Islamabad: To combat the increasing incidence of sexual assault against women and children in Pakistan, the federal Cabinet has approved in principle two anti-rape regulations aimed at providing exemplary punishment, including chemical castration and hanging, to rapists, according to media reports.

A cabinet meeting chaired by Prime Minister Imran Khan in Islamabad on Tuesday also decided to change the definition of rape, Dawn News reported on Wednesday.

The 2020 Anti-Rape (Investigation and Trial) Ordinance and the 2020 Pakistan Penal Code (Amendment) Ordinance will be finalized within a week of enactment, said Information Minister Shibli Faraz.

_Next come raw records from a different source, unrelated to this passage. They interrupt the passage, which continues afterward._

TAFA2, AAGAB, ERBIN, MARVELD1, ETFB, LSM12, CCT6A, CREBRF, EXTL1, CD81, MAX, PIAS3, ARFRP1, ANKRD20A8P, KAAG1, LOC283710, BCL9L, PLPPR1, FLVCR2, NDRG3, C1GALT1, HPR, DENND2D, EBF3, CYP2U1,
GTF3C5, MRPL45P2, CKMT1B, EEF1A1, GPR107, HLA-H, PLAUR, DIAPH3, PAPLN, LOC283194, EPB41L2, AGRP, EIF2B3, DEPDC1, NUDT3, NGEF, DEPDC1B, IMMT, PAN3-AS1, MIR145, PPIA, GNS, PGAP2, MIF, MAFA,
IL10RB, NECAB2, GUSBP2, INVS, DNAJC15, MRPS7, POMT1, GNGT2, LONP1, MIR4285, MB21D2, IQCH, CCDC8, HSPB6, MUC20, HEXIM2, BSND, H2BC17, CEP78, PEX16, NUDT22, MYBPC2, ENO4, MIER2, MZB1,
CBLB, NEK3, FBXO21, FAM221A, KCNQ3, AP5M1, OVOL1, ARL6IP1, C19orf47, CXCL6, BZW2, LMF1, CCNF, BAZ2B, MDGA1, DCTN2, DDX5, ZNG1B, LOC440600, ADGRG7, CDK5RAP2, GATAD1, GCLM, ATP2B4, BANP,
MIR4749, BNIPL, IFI27L1, DNAI1, MIER1, MRPS35, ADTRP, FAM53A, ANK1, MIR4251, LVRN, MIR106B, GBA2, FAM20A, LOC286189, KATNIP, MAPK14, ABHD6, LIME1, GON4L, CDK13, PODN, APOBEC3C, BEND6, IRX6,
CLDN2, MIEN1, CTSD, GIPR, CARS1, FKBP4, N4BP3, ANGPTL5, FAM135B, CENPS, CTF1, TSPOAP1, DPM1, MIR302B, SPACDR, ME1, MDM4, MUM1, H3C14, ARX, ITGB4, ATF4, MRPL16, IL17RA, PAK6-AS1,
LOC100505715, LTB, NAT9, GP5, REX1BD, CCT2, PEX5, KAT2B, CNR2, PIAS4, DBX1, APC2, LUC7L3, GJD2, EDIL3, OTULINL, DISP1, F5, CNNM2, ATOX1, GMIP, BEND5, FHIP2B, BICD2, FGF11,
PAK4, LYRM2, ACVRL1, ATP8B1, CROT, KBTBD4, CRTAP, ARMCX3, CEP20, ICAM4, DHFR2, IL17RB, RTL6, CHCHD5, CSNK1D, LOC100507373, NTN1, EIF3L, MAPT, ASIC2, CFL1, ANKRD34B, ADORA2A-AS1, PDZK1, INTS4P1,
GRAMD1B, AMOT, HTR1A, DDX11L1, OGT, DYNC1I2, DTD1, KRR1, PIP5KL1, PCDHGC4, KRTAP5-3, GFOD2, MIRLET7B, AFAP1L2, HOXA4, NRROS, ANKRD23, MRPL57, EXO5, CIAO1, CUL1, FAM66B, CA2, HERC3, PPDPF,
GGTA1P, CNTNAP3, KCNS3, CCDC90B, LRRTM2, ARID4B, FAM218A, CNPY1, LOC100506469, KCNJ5-AS1, NPIPB3, LYRM9, INAVA, MIR1225, POPDC3, FOXJ3, PAK3, PLA2R1, PIM2, FKBP5, LAX1, ARMCX5, ATXN3, LOC100270804, MYEF2,
FCHSD2, DSG2, MCTS2, CDKAL1, LMTK3, BZW1, FRMD6, COX16, GPX7, LY6E, ALKBH1, CRLF3, P3H4, PHF21A, ERCC3, HSF1, GBE1, INO80, CCDC85A, PDZRN4, NUP155, LOC286238, ATP5F1C, DTX4, JUP,
GNAT1, FIMP1, ITIH5, PDP1, MIR3124, DENND10P1, LRCH4, GRAMD4, OLFM3, DMWD, DNAJC2, PIGF, RELCH, ELMOD2, OR2Z1, ANKRA2, ELK3, MORC2, AK7, KCNAB3, PPIAL4G, MPHOSPH8, LINC00265, MIR199A1, FIBP,
PEG10, LAMP2, TSLIG3B, MIR4634, LRRC32, MIR3128, LRATD2, CFAP97, ERG28, ERLEC1, DSCAM, PDE6B, CD44, BTG4, LGALS3BP, ABHD8, CD24, ACTL10, CAPZB, MEIG1, PHF8, CDKN1A, FANK1, GPR87, PIGA,
MIR301B, LOC100270746, EOLA1, LOC643923, PCDH17, LINC00574, FRMD8, PCDH19, MIR3609, ANKLE1, ALAD, GNL3, ANKRD65, MCU, MGST2, AURKAIP1, CBLN1, MIR4681, NREP, MIR4803, LOC100288748, BLOC1S1-RDH5, GATD3, BTG2, OGA,
CYP27B1, KLHL3, MIR451B, GPS2, CCDC63, ENTREP1, ATP6V1D, HLA-L, AK5, HTRA1, FBXL9P, NAT8B, ALDH3A1, ITM2A, DDX51, FGL2, IPMK, OSBPL1A, FAM78A, HELQ, MYLIP, APOBEC1, DGKA, ANKRD42, NBL1,
IFI30, MAP2K5, MAD2L2, GPC2, JTB, MIR4725, BCAP31, MAP3K2, HIKESHI, DDX28, NSL1, HSPB9, ARHGAP39, POLR3E, APBB1IP, ITGA4, ARSG, BRINP3, GJB7, CEMIP, ISCA1, MCF2L-AS1, PCSK4, MEGF6, CSAD,
CYP1B1, MKRN3, APTX, PAG1, ERP29, IRF6, ANAPC13, GH2, MIR148A, GBA1, NCBP3, PLPP4, NFASC, MBD2, BRMS1, B4GALT1, LOC728730, C9orf43, C15orf62, EMC8, MFSD2A, FES, OGFOD2, CATSPER3, CALCOCO1,
PKDREJ, NDUFC2-KCTD14, JPT1, KRCC1, PFKFB3, JPH3, CCM2, BCDIN3D, CENPU, FGG, HS6ST3, DNAAF1, CTU1, KMT2A, GALNT5, FRAT1, KLF6, PLEKHA6, PALM, FKBP15, DHX16, PLEKHD1, IDUA, GCNT2, P2RX5-TAX1BP3,
GREM2, PAX5, PGBD1, POLR2J4, LOC100506083, LOC100132891, MROH2A, DDX59, C8orf82, ACAP1, ICMT, DDX39A, CCAR2, CRYZL1, C1GALT1C1, FADS6, NPHS2, MTMR10, GLE1, FAM66C, HSPA1L, NUCLEOLIN, C5orf63, ABAT, ATP1A1-AS1,
NOTO, BMP8B, FBLN1, LRRC8D, CPN2, FNDC8, COPZ1, C1orf35, MIR212, CPNE7, HES5, HAPSTR1, HYKK, AARSD1, MIR4738, CSF1R, CLTB, ID3, BRINP1, FOXN3, MIR4695, HERC4, AGR2, IDH3A, ADAM19,
CDK11A, DOK7, MRPS21, FARSB, MTFR2, PKM, PPARD, CLDN24, RUSF1, M1AP, COPE, MNS1, P2RX3, LINC00339, ITPKA, PPIAL4E, NDC80, LOC154761, GDF1, OLFM2, POU2AF2, MCRIP2, FKBP9, NPAT, PLPP1,
BLM, FAM162A, CKLF-CMTM1, KLHL41, GPATCH4, ORC5, MELTF, MIR367, CD8B, LOC100630923, LINC00200, LRRC8A, KYAT3, AURKC, METTL8, DMBT1, NIPSNAP3B, LOC100128531, PLAC1, CAPRIN2, PAK2, ITGB1BP2, HNF1B, KPNA7, GPR65,
NPLOC4, FZD2, CYP4X1, PEX14, NANOS1, CTXN3, GMNC, NLGN4X, MIR141, CLCN7, IKZF3, GSDMD, LARP4, PRXL2C, DOCK5, FLNB, DUSP15, MIR181A2HG, EML5, COQ9, ANKRD20A11P, LRRC8C, GLYR1, IL12B, PAK6,
GPR143, FRRS1L, DYNC1H1, FBXL6, CHGA, BPI, ANKRD13A, ADARB2, HELZ2, FGD6, ENPP2, FAM181B, COX6C, PALM2AKAP2, CASP7, DNM1, ADGRG5, ALOX5, NUP133, ANKRD16, MCF2L2, PITX3, ELOVL3, MMP11, KPNA4,
NECAP1, ABCA9, PLCB4, NT5DC1, FAF1, OSBPL7, NECAB1, DORIP1, PIK3R6, ACAA1, B3GNT5, PPARGC1B, MIR9-2, MAP3K1, TAFA3, MYL5, IL21R, GDPGP1, IFIT3, CHST12, NUFIP2, PBX4, CCDC81, KRT3, EP400,
SLC60A1, KRTAP5-5, EOLA2, MCFD2, NETO2, PLEKHJ1, GGA3, GSTO2, MSH2, DHX37, CXXC5, C6orf47, CTSH, CBLL1, CCDC12, AKAP7, MIR1908, EPHA3, MARK1, FZD4, NOP10, NCR3LG1, CIAO2A, CEP19, PDCD4,
FAM156A, MON2, LRIG1, NAA10, NOCT, FAM133A, HSPD1, OGFOD1, GALNT1, ABHD11, CHRNB4, ELAVL3, DDB2, YWHAH-AS1, MTRR, ITPKC, PIGL, ATP10D, ETFDH, PLEKHF2, DEPTOR, CCDC171, C11orf24, GALNT13, ICA1,
GLRX2, GNE, BORA, FOXI3, FCGRT, LOC100128682, HSD17B12, LRP8, NKX2-6, OTUB1, NIT2, ARHGAP35, NBPF3, NDUFB8, AGTRAP, DTNA, FOXM1, NRM, COL7A1, CHAF1A, DCAF15, GNAS-AS1, AMZ2P1, DDX42, MVK,
LOC100506368, CENPL, KLF14, MOB2, CDK4, GABPB1, ADAMTSL1, MIR199A2, BBS10, DHRS7B, HAUS6, CPSF4, ACTR2, NPTN, IDE, GNPNAT1, NDUFAF6, CHLSN, CLNS1A, CROCC, OXCT1, GRIPAP1, IFITM3, GPR75-ASB3, BTD,
HLA-DQA1, EMP1, LYL1, MSN, CACHD1, MIR4279, KCNH7, HYDIN, APBA3, CIMIP5, H1-8, CDT1, GPC5, BNC2, DLK1, CAMK2D, ACTMAP, TMEM121B, JAZF1, MIR3621, ASCC1, ERAP1, PITX1, MIR636, COX7A1,
HGC6.3, PHTF2, MIR663B, FAM114A2, MIR3153, PDCD6, FIBIN, GCHFR, NEAT1, EIF4G2, CD83, PHF1, KNTC1, FDPS, EGFLAM, FAM149B1, FCSK, FERMT3, MIR574, PDLIM4, CDC34, CEBPB, HEXIM1, DLX6, KLC4,
NCAPG2, CAPRIN1, LDHD, FZD8, JADE3, TASOR2, CACNG6, EMID1, HAGH, MIX23, ABCD2, CHRNB1, LIPT1, CPAP, BHLHA15, IFT80, MED16, NONO, DNTTIP2, BLOC1S3, PANK3, GAB1, CTPS2, IQCC, CRBN,
LAMP5, ASAH1, ATAD3A, LENG9, EIF1B, EIF4A1, LRRC57, AIMP1, CEP126, TAMALIN, NR5A2, PARP1, OSTM1, CERKL, APOLD1, ANGPTL2, LRRC71, GGTLC1, PPHLN1, C21orf58, PITPNC1, LY86, AFF2, LINC02908, FAR1,
LINC00235, KDELR3, MYCBP2, CLUL1, MBIP, ADRA2B, CFAP161, CDH1, AP3S1, FOXRED1, MIR18A, LPAR6, VCF1, MIR4708, ACSL5, GRK3, CA5A, C2CD3, CFAP91, LOC100294362, IRAK1, HOXA10, PDLIM2, B3GALT5-AS1, F3,
LHPP, LOC146513, OSTF1, CHURC1, HEMK1, GPR157, CASR, NFKB1, LPXN, C19orf33, MEX3C, KICS2, KRT18, KDM3A, C11orf65, ASB5, LAMA2, ZNG1A, KLHL27, CEL, CARD8, DUSP6, MIR1915, POPDC2, FAM234A,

The two anti-rape regulations, approved in principle by the Cabinet, aim to provide exemplary punishments for rapists, including chemical castration and hanging, the report said.
Welcoming the “big decision”, Faraz said the anti-rape regulations changed the basic definition of rape and suggested harsh penalties for gang rape and hanging of rapists.

For the first time in Pakistani history, the definition of rape has been changed to include “transgender” and “group rape” in it, the report said.

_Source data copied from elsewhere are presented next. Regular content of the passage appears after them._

# lumpy

Organism: Caenorhabditis elegans
Source: WormBase phenotype annotations

Animals have protrusions or bumps on their exterior which are not characteristic of control animals.

Genes whose perturbation gives this phenotype (23):
- cam-1 (Tyrosine-protein kinase receptor cam-1): (allele) WBPaper00002978
- cam-2: (allele) WBPaper00002978
- cyn-4 (Peptidyl-prolyl cis-trans isomerase 4): (RNAi) WBPaper00003252
- egl-18 (Putative transcription factor egl-18): (allele) WBPaper00005609; (RNAi) WBPaper00004833
- epi-1 (Laminin-like protein epi-1): (allele) WBPaper00002978
- F55A8.7: (allele) WBPaper00005609
- fam-1: (allele) WBPaper00002978
- fam-2: (allele) WBPaper00002978
- hlh-1 (Myoblast determination protein 1 homolog): (RNAi) WBPaper00004597; (RNAi) WBPaper00003005
- ina-1 (Integrin alpha ina-1): (allele) WBPaper00002978
- klp-20 (Kinesin-like protein klp-20): (allele) WB:WBVar00143413
- mig-2 (Ras-related C3 botulinum toxin substrate 1;Signal recognition particle protein): (allele) WBPaper00002978
- mnp-1 (Matrix non-peptidase homolog 1): (allele) WBPaper00002978
- nmy-1 (Myosin-11): (RNAi) WBPaper00006149
- rac-2 (Ras-related protein rac-2): (RNAi) WBPaper00005004
- spon-1 (Spondin-1): (allele) WBPaper00032007
- sqv-1 (UDP-glucuronate decarboxylase): (allele) WBPaper00003405
- sqv-2 (Beta-1,3-galactosyltransferase sqv-2): (allele) WBPaper00003405
- sqv-8 (Galactosylgalactosylxylosylprotein 3-beta-glucuronosyltransferase sqv-8): (allele) WBPaper00003405
- syc-1: (allele) WBPaper00002978
- syc-3: (allele) WBPaper00002978
- unc-34 (VASP tetramerization domain-containing protein;VASP_tetra domain-containing protein;WH1 domain-containing protein): (allele) WBPaper00002978
- vab-8 (Kinesin-like protein vab-8): (allele) WBPaper00002978

Identifier: WBPhenotype:0000406
Parent terms: is a organism morphology variant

The proposed law also prohibits the controversial ‘two finger’ test of victims of rape. The World Health Organization has declared the test “unscientific, medically unnecessary and unreliable”.

Human Rights Groups also called the testing invasive, disrespectful and a grave violation of women’s rights to dignity and privacy.

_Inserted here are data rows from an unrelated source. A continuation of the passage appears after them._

resistance to chemicals: normal (trichodermin)
Candida albicans SC5314, Candida Genome Database phenotype annotations

Parent terms: is a resistance to chemicals: normal

Genes whose perturbation gives this phenotype (1):
- XOG1 (glucan 1,3-beta-glucosidase): null, homozygous diploid, classical genetics PMID:9308184
Organism: Homo sapiens
Source: ChEA3 tissue library, brain
Content: genes co-expressed with the factor in samples of this tissue

Co-expressed genes (300):
ZNF358, LRRC4B, ABHD8, ATN1, FKBP8, PCSK1N, BTBD2, PALM, SLC22A17, KIFC2, NPDC1, CTXN1, MAP3K10, YPEL3, NOXA1, SCAF1, TNK2, ACAP3, AGAP3, DPP7, SNRNP70, APLP1, FXYD1, ITPK1, EVI5L,
WBP2, AJM1, LMTK3, TLE5, IGSF8, MTSS2, CACNG7, RNF208, MAPK8IP1, TMEM259, TMEM59L, PPP1R12C, PRR36, USF2, TNFSF12, GAS2L1, PNPLA6, CC2D1A, MIB2, PTGDS, GDI1, NSMF, RHBDL1, BSG, SNCB,
ABTB1, PDZD4, GRINA, IRF2BP1, PIP5K1C, NLGN2, CLIP2, MAPK8IP3, MAP1LC3A, ASPNAT, GDF1, SBF1, CLIP3, KLC2, TTC9B, HID1, TBC1D17, ADGRL1, CLPTM1, ADGRB2, GRK2, RAB11B, GGT7, HIP1R, SH3GLB2,
DVL1, DGKZ, MAP1S, SHISA4, ADAP1, GIT1, CRTC1, GRIK5, PSD, MAPK3, HDAC5, BRSK1, CEND1, SNTA1, VWA5B2, BIN1, SLC25A23, CIC, MT-ND1, LENG8, MAPRE3, MGRN1, MLLT6, CPLX1, MLF2,
SUN2, SGSM2, DNAJB2, DMPK, ANAPC2, ROGDI, CARMIL2, LY6H, SEPTIN5, NAPA, PRRT1, TMEM240, BEGAIN, MGAT5B, PRRT2, CTIF, B4GAT1, SAMD14, GNAO1, ATP6V0E2, PRKAR1B, TMEM151A, PPP1R9B, RUNDC3A, LGI3,
OGFR, DUSP8, PDIA2, PLEKHM2, GPR162, NRXN2, TBC1D9B, MINK1, GSK3A, UNC5A, MT-ND4L, FBXL16, NHERF2, TESK1, SYN1, HCN2, PRRC2A, SCRT1, ITM2C, KNDC1, LGI4, PLEKHB1, PPFIA3, RGS11, ARHGDIG,
CST3, MT-ND2, STMN3, RHBDD2, PIANP, PANX2, ST6GALNAC6, TBKBP1, JPH4, MEGF8, ATP13A2, NYAP1, PITPNM1, ASPHD1, HAPLN2, CALY, CEP170B, DMTN, ADORA1, ADGRB1, PAQR6, ZER1, TUBGCP6, TSC22D4, SCNN1D,
MAST1, NDRG2, LMTK1, CASKIN1, PLPPR2, KCNJ4, CTSF, EEF1A2, RASD1, SRCIN1, SCN1B, ABCA2, RUSC2, CAMTA2, TOLLIP, JPH3, APC2, FAIM2, KCNH3, GPRC5B, TUBB4A, RBFOX3, TNS2, HRH3, NRGN,
UBALD1, INTS1, PLD3, TMEM132A, MT-ND3, RAPGEFL1, SLC6A8, SOX10, ZMIZ2, TOM1L2, PPP2R5B, RAB3A, REEP2, SREBF2, BRSK2, CABP1, RHPN1, DLG4, TNPO2, MAFK, NEURL1, NACAD, CSRP1, FBXO2, ARHGAP33,
PC, CDK18, ARFGAP1, AC255361.1, TMCC2, HDAC10, ZNF385A, TMEM94, AIFM3, PPP1R1B, NR1D1, SNPH, CADM4, PLXNB3, IQSEC3, ZNF865, INF2, SEMA6B, IZUMO4, MAZ, MT-ND5, GNG7, AP2A1, KCNAB2, ARHGEF4,
RASD2, ARHGAP23, PTPA, PLXNB1, MAPK8IP2, DTX3, MGLL, ACADVL, GIGYF1, PICK1, ZBTB47, SHISA7, IDUA, GOLGA7B, NISCH, HR, MYO15B, SIN3B, CA11, ARHGEF25, CAMK2B, ITPKB, DAB2IP, ZC3H7B, SLC9A3,
KLHDC3, SHANK1, PRKCSH, PHYHIP, NCOR2, FAM107A, ACTR1B, KCNC3, MMP17, PNCK, PACS2, VSTM2L, KAT2A, RP5-1187M17.10, B4GALNT4, NFIX, NBL1, TAOK2, PKD1, ATP6AP1, CNIH2, PHF1, WNK2, PKD1P1, CAMK2N2

Transcription factor: ZNF444 (zinc finger protein 444)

Human Rights Minister Shireen Mazari tweeted, “The Cabinet Committee for the Disposal of Legislative Cases (CCLC) will now finalize (regulations) and it should start operating in the next few days. This includes a broad definition of rape, the establishment of special courts, anti-crisis cells rape, protection of victims and witnesses, and prohibition of the two-finger test. “

Minister of Science and Technology Fawad Chaudhry called the approval of the regulation an important achievement of the government.

He said the law also allows chemical castration for ordinary rapists.